* Stored items from a collection *
────────

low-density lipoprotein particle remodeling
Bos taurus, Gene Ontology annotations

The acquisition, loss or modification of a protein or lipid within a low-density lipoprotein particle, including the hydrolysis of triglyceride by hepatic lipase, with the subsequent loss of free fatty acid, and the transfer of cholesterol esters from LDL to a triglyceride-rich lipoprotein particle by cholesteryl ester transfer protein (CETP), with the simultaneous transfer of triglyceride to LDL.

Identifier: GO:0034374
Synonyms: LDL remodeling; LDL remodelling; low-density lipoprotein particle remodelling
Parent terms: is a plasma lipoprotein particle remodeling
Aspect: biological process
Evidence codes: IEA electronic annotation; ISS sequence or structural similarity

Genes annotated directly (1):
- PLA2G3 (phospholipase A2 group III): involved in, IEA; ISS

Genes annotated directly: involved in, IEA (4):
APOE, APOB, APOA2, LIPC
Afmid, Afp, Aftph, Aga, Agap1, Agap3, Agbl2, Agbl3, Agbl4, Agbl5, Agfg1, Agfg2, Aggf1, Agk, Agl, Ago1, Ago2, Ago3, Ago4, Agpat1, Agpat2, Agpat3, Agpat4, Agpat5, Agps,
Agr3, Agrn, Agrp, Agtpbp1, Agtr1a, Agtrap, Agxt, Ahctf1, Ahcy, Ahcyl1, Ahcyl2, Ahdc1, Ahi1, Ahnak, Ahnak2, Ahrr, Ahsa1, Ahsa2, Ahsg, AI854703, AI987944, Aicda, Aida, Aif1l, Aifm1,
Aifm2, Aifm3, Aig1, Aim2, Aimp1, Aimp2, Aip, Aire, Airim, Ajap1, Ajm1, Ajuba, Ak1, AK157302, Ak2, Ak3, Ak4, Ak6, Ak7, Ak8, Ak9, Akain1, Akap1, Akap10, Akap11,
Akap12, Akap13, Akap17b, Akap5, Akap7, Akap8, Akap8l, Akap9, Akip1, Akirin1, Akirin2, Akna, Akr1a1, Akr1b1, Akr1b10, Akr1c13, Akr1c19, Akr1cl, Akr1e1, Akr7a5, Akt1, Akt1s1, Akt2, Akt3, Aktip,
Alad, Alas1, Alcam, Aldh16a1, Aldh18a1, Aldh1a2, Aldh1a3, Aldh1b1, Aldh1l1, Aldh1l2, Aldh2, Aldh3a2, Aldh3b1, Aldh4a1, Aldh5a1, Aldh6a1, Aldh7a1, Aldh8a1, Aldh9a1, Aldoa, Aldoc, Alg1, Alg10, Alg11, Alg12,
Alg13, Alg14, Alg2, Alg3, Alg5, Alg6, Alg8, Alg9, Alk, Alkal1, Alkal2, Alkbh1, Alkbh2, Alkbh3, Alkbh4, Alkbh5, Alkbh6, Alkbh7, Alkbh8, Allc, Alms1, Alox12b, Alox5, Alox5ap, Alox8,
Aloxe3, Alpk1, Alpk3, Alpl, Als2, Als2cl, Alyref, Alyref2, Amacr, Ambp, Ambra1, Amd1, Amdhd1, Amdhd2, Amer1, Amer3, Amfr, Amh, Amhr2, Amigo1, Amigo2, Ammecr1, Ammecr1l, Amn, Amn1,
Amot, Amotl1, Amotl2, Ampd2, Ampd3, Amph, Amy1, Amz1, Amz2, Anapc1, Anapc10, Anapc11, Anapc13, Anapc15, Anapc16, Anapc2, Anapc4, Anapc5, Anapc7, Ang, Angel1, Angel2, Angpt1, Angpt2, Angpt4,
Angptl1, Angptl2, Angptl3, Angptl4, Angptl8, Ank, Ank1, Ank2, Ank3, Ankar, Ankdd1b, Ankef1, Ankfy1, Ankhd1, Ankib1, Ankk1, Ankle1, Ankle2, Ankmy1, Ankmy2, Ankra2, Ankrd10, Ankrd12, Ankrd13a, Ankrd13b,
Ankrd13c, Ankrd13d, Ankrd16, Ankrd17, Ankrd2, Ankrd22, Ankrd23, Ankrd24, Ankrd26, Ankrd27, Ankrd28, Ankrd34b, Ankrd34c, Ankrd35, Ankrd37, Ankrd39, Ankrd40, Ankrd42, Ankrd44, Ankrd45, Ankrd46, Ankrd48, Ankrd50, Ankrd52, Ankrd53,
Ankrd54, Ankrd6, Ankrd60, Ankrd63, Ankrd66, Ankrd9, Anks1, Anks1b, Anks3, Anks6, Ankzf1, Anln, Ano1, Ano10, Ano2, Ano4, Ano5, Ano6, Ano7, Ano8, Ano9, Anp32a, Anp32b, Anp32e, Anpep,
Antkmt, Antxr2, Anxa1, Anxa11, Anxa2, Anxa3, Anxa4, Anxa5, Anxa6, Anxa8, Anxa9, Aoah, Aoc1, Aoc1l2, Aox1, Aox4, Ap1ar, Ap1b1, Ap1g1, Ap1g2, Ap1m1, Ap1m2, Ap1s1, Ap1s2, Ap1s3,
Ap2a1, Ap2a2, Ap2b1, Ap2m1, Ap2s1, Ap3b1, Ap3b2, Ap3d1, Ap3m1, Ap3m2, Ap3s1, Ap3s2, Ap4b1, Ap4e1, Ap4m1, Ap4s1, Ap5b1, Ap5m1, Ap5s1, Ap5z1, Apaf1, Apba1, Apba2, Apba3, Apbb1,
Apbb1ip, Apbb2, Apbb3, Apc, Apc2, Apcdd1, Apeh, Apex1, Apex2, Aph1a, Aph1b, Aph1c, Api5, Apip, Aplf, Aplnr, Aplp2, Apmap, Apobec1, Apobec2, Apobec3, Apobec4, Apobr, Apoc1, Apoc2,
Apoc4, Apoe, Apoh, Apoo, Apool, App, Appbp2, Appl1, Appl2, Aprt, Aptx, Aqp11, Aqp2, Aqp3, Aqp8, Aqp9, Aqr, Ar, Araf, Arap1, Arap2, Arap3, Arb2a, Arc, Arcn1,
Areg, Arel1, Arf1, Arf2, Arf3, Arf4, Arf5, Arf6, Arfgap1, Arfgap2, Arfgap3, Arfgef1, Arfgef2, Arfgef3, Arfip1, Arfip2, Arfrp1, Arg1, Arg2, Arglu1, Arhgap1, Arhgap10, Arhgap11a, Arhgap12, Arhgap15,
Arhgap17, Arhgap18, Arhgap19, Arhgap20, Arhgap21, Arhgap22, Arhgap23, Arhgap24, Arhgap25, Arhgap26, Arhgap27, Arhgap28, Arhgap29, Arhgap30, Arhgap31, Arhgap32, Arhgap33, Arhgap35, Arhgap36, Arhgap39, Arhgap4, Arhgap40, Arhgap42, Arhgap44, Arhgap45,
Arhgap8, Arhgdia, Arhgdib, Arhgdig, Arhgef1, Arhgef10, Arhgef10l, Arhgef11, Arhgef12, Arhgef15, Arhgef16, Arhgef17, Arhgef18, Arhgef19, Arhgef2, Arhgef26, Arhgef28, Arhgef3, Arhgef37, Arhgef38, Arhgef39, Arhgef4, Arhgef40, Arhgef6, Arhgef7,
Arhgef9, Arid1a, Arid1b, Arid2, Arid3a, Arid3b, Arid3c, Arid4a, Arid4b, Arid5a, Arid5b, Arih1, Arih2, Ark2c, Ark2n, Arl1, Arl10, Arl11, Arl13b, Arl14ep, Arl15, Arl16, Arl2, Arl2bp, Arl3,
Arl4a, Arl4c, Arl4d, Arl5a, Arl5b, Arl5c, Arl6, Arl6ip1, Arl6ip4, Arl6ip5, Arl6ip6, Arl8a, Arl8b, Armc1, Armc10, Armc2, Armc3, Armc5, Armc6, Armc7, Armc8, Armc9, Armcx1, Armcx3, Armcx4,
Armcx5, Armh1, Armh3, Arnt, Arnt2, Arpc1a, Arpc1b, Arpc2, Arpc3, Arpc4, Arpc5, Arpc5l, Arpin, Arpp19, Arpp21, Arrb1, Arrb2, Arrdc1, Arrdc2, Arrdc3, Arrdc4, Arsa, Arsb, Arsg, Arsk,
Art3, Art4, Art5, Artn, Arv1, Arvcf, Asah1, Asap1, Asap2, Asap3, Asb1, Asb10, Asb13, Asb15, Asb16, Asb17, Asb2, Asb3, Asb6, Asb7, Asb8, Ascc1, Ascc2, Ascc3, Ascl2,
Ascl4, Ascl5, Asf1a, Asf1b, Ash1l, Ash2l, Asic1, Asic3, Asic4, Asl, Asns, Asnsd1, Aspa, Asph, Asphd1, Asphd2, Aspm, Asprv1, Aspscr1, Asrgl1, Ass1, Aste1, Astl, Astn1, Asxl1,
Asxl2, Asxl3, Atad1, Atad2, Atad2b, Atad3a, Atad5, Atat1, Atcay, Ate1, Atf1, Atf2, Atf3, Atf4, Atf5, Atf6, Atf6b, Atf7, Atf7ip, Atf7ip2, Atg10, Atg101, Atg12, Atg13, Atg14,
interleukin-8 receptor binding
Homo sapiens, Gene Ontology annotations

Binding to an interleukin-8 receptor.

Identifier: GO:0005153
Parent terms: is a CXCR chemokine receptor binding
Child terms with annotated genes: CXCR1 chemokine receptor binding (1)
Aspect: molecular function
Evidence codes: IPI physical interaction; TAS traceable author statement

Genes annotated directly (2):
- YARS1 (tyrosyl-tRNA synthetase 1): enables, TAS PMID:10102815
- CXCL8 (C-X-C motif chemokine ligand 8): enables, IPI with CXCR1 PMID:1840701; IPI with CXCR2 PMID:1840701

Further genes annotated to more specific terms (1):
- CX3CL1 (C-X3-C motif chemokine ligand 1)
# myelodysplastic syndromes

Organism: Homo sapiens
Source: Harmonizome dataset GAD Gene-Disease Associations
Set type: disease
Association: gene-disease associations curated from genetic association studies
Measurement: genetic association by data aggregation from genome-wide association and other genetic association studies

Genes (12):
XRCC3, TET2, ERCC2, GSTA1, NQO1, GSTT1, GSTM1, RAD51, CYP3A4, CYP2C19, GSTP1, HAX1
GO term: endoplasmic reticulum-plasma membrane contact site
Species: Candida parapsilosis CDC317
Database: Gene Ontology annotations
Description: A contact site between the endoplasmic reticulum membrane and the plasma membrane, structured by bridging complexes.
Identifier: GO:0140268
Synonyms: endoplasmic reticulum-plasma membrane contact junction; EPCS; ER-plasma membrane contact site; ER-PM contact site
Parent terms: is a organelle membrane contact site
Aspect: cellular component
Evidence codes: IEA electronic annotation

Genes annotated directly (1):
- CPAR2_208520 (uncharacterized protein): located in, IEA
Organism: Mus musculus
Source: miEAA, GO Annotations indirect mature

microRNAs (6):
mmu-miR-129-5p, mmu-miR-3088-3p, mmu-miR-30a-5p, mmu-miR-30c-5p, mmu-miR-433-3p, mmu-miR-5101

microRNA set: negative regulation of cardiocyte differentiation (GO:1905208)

────────

* Required action *
Each line in the data that holds the string "directly" must be returned.

* Output of the exercise *
Genes annotated directly (1):
Genes annotated directly: involved in, IEA (4):
Genes annotated directly (2):
Genes annotated directly (1):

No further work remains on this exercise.